### DATA FOR REVIEW

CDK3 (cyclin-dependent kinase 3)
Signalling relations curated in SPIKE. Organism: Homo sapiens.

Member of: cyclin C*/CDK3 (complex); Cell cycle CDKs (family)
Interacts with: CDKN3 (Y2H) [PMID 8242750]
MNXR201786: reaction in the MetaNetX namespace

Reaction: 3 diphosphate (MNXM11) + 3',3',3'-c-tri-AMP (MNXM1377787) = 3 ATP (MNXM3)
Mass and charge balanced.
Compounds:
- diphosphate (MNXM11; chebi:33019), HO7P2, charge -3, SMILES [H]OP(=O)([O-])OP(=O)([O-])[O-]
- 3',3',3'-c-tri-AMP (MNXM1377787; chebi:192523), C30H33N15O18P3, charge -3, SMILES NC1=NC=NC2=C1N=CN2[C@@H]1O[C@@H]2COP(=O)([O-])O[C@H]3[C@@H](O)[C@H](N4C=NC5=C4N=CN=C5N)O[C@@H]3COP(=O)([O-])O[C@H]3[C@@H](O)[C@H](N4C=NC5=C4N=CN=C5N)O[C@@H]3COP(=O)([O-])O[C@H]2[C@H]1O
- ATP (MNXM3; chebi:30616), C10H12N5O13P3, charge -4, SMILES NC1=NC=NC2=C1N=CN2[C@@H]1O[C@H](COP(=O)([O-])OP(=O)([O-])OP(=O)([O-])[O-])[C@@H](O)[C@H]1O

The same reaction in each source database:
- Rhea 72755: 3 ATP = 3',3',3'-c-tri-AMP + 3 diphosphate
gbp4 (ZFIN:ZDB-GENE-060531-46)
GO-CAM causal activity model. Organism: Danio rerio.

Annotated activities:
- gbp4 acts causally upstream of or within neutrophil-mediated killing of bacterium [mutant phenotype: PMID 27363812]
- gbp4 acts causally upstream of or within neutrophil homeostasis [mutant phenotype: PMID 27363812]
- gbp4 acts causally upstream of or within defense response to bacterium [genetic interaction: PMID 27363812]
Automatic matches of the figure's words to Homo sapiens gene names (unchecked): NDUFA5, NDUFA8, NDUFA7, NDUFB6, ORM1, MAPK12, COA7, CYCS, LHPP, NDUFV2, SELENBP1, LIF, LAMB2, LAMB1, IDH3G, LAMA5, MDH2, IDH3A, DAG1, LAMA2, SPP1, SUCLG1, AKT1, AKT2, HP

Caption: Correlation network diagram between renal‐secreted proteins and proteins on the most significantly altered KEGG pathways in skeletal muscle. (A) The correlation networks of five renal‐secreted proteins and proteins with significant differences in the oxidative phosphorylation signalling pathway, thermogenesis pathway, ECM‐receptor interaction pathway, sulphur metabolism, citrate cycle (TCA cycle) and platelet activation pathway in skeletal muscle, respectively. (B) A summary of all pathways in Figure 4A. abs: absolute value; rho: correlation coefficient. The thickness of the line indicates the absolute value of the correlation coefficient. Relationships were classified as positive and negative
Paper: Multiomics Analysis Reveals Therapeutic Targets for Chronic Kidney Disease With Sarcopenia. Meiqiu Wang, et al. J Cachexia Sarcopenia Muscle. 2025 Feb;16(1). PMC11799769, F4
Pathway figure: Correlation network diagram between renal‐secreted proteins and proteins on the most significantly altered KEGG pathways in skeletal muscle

######
### DATA FOR REVIEW

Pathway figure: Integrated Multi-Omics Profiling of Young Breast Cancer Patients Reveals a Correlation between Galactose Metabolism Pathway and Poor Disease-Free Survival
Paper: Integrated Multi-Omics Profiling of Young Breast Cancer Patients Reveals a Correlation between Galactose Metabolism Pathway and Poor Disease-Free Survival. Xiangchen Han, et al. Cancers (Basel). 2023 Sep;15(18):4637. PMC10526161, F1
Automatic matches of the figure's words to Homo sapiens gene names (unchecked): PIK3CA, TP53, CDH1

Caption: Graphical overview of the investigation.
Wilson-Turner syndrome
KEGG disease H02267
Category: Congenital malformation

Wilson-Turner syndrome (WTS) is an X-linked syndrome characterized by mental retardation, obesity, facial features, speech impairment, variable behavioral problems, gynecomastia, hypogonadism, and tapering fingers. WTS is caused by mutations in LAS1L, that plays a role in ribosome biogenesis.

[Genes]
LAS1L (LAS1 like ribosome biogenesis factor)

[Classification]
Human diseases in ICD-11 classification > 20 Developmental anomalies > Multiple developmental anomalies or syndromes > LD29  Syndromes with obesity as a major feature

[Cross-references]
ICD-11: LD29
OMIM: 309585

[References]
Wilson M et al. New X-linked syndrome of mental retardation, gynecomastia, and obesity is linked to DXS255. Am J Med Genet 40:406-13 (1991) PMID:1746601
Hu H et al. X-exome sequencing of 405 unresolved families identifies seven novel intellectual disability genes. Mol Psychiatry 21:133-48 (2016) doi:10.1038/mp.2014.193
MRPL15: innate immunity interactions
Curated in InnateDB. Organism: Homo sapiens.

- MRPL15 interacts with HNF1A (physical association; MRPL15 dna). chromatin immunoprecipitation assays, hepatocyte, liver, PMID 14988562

######
### DATA FOR REVIEW

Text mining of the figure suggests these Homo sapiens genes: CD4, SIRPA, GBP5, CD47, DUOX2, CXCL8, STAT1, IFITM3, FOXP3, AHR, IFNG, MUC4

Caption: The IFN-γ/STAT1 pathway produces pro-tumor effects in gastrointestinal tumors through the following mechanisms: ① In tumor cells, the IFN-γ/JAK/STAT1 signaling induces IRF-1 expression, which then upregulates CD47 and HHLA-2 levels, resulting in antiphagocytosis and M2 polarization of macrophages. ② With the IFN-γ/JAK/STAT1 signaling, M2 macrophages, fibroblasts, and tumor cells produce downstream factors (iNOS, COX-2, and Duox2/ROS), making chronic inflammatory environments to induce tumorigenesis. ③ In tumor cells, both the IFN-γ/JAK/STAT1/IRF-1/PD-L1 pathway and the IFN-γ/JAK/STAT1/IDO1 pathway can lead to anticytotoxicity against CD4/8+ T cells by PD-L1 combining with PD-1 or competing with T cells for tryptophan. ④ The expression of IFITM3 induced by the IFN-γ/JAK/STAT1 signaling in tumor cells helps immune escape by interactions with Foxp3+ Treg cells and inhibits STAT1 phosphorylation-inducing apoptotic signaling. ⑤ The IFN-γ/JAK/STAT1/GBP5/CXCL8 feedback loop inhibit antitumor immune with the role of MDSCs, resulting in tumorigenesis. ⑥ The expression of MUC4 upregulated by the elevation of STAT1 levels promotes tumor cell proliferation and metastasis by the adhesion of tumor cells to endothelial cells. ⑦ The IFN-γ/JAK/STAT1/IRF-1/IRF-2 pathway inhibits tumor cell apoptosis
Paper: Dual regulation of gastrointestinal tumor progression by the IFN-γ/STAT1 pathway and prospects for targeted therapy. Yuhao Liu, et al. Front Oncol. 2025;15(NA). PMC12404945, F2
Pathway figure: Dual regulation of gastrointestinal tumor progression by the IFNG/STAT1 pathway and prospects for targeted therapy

######

WHAT THE EXERCISE ASKS:
Copy the lines above exactly, beginning at the line that has "LAS1L (LAS1 like ribosome biogenesis factor)" and stopping after the line that has "MRPL15: innate immunity interactions", and omit the rest.

EXPECTED ANSWER:
LAS1L (LAS1 like ribosome biogenesis factor)

[Classification]
Human diseases in ICD-11 classification > 20 Developmental anomalies > Multiple developmental anomalies or syndromes > LD29  Syndromes with obesity as a major feature

[Cross-references]
ICD-11: LD29
OMIM: 309585

[References]
Wilson M et al. New X-linked syndrome of mental retardation, gynecomastia, and obesity is linked to DXS255. Am J Med Genet 40:406-13 (1991) PMID:1746601
Hu H et al. X-exome sequencing of 405 unresolved families identifies seven novel intellectual disability genes. Mol Psychiatry 21:133-48 (2016) doi:10.1038/mp.2014.193
MRPL15: innate immunity interactions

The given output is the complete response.